今日個人進宮前都會檢查,不許攜帶危險的武器,但戲班子不同,他們唱戲免不了要帶上一些刀槍棍棒當做道具,要混過去簡直易如反掌——
「快,有刺客,護駕!」侍衛總統大呼了一聲。
什麼?
落銀被嚇了一跳,驚駭地望向葉流風,「二伯你竟然還找了幫手?」
這下要怎麼收場,他們怎敵這些大內侍衛,縱然弒帝成功,也難保不會講葉流風供出來!
卻不料,葉流風怔了片刻之後,搖頭道︰「我不認得他們。」
這種事情,他怎會找什麼幫手,他是一個人單槍匹馬過來的。
落銀一听他說不認得,慌忙將目光轉移到了戲台上,只見那一個個畫著臉譜的戲子們,出手個個狠辣,直取人性命,短短的時間內,已經有數十位侍衛倒在了血泊中,一干官員和小姐們嚇得抱頭驚慌逃竄。

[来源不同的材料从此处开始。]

Cardiolipin Biosynthesis CL(18:0/20:3(8Z,11Z,14Z)/20:3(8Z,11Z,14Z)/20:5(5Z,8Z,11Z,14Z,17Z)) (SMP0084728, PW085746)

Organism: Caenorhabditis elegans
Category: Metabolic

Description:
Cardiolipin (CL) is an important component of the inner mitochondrial membrane where it constitutes about 20% of the total lipid composition. It is essential for the optimal function of numerous enzymes that are involved in mitochondrial energy metabolism (Wikipedia). Cardiolipin biosynthesis occurs mainly in the mitochondria, but there also exists an alternative synthesis route for CDP-diacylglycerol that takes place in the endoplasmic reticulum. This second route may supplement this pathway. All membrane-localized enzymes are coloured dark green in the image. First, dihydroxyacetone phosphate (or glycerone phosphate) from glycolysis is used by the cytosolic enzyme glycerol-3-phosphate dehydrogenase [NAD(+)] to synthesize sn-glycerol 3-phosphate. Second, the mitochondrial outer membrane enzyme glycerol-3-phosphate acyltransferase esterifies an acyl-group to the sn-1 position of sn-glycerol 3-phosphate to form 1-acyl-sn-glycerol 3-phosphate (lysophosphatidic acid or LPA). Third, the enzyme 1-acyl-sn-glycerol-3-phosphate acyltransferase converts LPA into phosphatidic acid (PA or 1,2-diacyl-sn-glycerol 3-phosphate) by esterifying an acyl-group to the sn-2 position of the glycerol backbone. PA is then transferred to the inner mitochondrial membrane to continue cardiolipin synthesis. Fourth, magnesium-dependent phosphatidate cytidylyltransferase catalyzes the conversion of PA into CDP-diacylglycerol. Fifth, CDP-diacylglycerol--glycerol-3-phosphate 3-phosphatidyltransferase synthesizes phosphatidylglycerophosphate (PGP). Sixth, phosphatidylglycerophosphatase and protein-tyrosine phosphatase dephosphorylates PGP to form phosphatidylglycerol (PG). Last, cardiolipin synthase catalyzes the synthesis of cardiolipin by transferring a phosphatidyl group from a second CDP-diacylglycerol to PG.

Proteins:
Probable glycerol-3-phosphate dehydrogenase 2 (gpdh-2, P34517); Probable cardiolipin synthase (CMP-forming) (crls-1, O01916); Uncharacterized protein (F13D11.3, Q19388); CDP-diacylglycerol--glycerol-3-phosphate 3-phosphatidyltransferase (pgs-1, Q9BL79); Phosphatidate cytidylyltransferase (cdgs-1, P53439); Putative 1-acyl-sn-glycerol-3-phosphate acyltransferase acl-1 (acl-1, Q93841); Probable glycerol-3-phosphate acyltransferase, mitochondrial (acl-6, Q22949)

Metabolites:
CDP-DG(18:0/20:3(8Z,11Z,14Z)); CDP-DG(20:3(8Z,11Z,14Z)/20:5(5Z,8Z,11Z,14Z,17Z)); CL(18:0/20:3(8Z,11Z,14Z)/20:3(8Z,11Z,14Z)/20:5(5Z,8Z,11Z,14Z,17Z)); Coenzyme A; Cytidine monophosphate; Cytidine triphosphate; Dihomo-gamma-Linolenoyl-CoA; Dihydroxyacetone phosphate; Glycerol 3-phosphate; Hydrogen Ion; LPA(18:0/0:0); NAD; NADH; PA(18:0/20:3(8Z,11Z,14Z)); PG(18:0/20:3(8Z,11Z,14Z)); PGP(18:0/20:3(8Z,11Z,14Z)); Phosphate; Pyrophosphate; Stearoyl-CoA; Water

Reactions and transport:
1. NADH + Dihydroxyacetone phosphate + Hydrogen Ion => NAD + Glycerol 3-phosphate; catalyst: Glycerol-3-phosphate dehydrogenase [NAD(+)], cytoplasmic (gpdh-2)
2. Stearoyl-CoA + Glycerol 3-phosphate => Coenzyme A + LPA(18:0/0:0); catalyst: Probable glycerol-3-phosphate acyltransferase, mitochondrial (acl-6)
3. LPA(18:0/0:0) + Dihomo-gamma-Linolenoyl-CoA => Coenzyme A + PA(18:0/20:3(8Z,11Z,14Z)); catalyst: Putative 1-acyl-sn-glycerol-3-phosphate acyltransferase acl-1 (acl-1)
4. Transport: PA(18:0/20:3(8Z,11Z,14Z)) [Mitochondrial Outer Membrane] => PA(18:0/20:3(8Z,11Z,14Z)) [Mitochondrial Inner Membrane]
5. Cytidine triphosphate + PA(18:0/20:3(8Z,11Z,14Z)) => Pyrophosphate + CDP-DG(18:0/20:3(8Z,11Z,14Z)); catalyst: Phosphatidate cytidylyltransferase (cdgs-1); EC 2.7.7.41
6. CDP-DG(18:0/20:3(8Z,11Z,14Z)) + Glycerol 3-phosphate => Cytidine monophosphate + PGP(18:0/20:3(8Z,11Z,14Z)); catalyst: CDP-diacylglycerol--glycerol-3-phosphate 3-phosphatidyltransferase (pgs-1); EC 2.7.8.5
7. PGP(18:0/20:3(8Z,11Z,14Z)) + Water => PG(18:0/20:3(8Z,11Z,14Z)) + Phosphate; catalyst: Uncharacterized protein (F13D11.3)
8. PG(18:0/20:3(8Z,11Z,14Z)) + CDP-DG(20:3(8Z,11Z,14Z)/20:5(5Z,8Z,11Z,14Z,17Z)) => Cytidine monophosphate + CL(18:0/20:3(8Z,11Z,14Z)/20:3(8Z,11Z,14Z)/20:5(5Z,8Z,11Z,14Z,17Z)); catalyst: Probable cardiolipin synthase (CMP-forming) (crls-1)

Linked pathways:
Glycolysis via Dihydroxyacetone phosphate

而且這伙人,很明顯是沖著昭順帝來的!相比之下,太後和公主皇子們,幾乎沒有遭到一絲危及,這幫刺客的目的相當明確。
「父皇!」長樂公主眼見眾侍衛不敵,救援的禁衛軍還未趕到,一時間嚇得花容失色。
太後也幾回險些被嚇得昏厥過去。
現場已經亂成了一團,縱然有幾名武將抵死護駕,但還是擋不住這些來勢洶洶的刺客。
「這里現在太危險,我先帶你出宮!」葉流風見情況危急,唯恐落銀會受到殃及,連忙抓起她的胳膊,打算趁亂將她帶出宮去。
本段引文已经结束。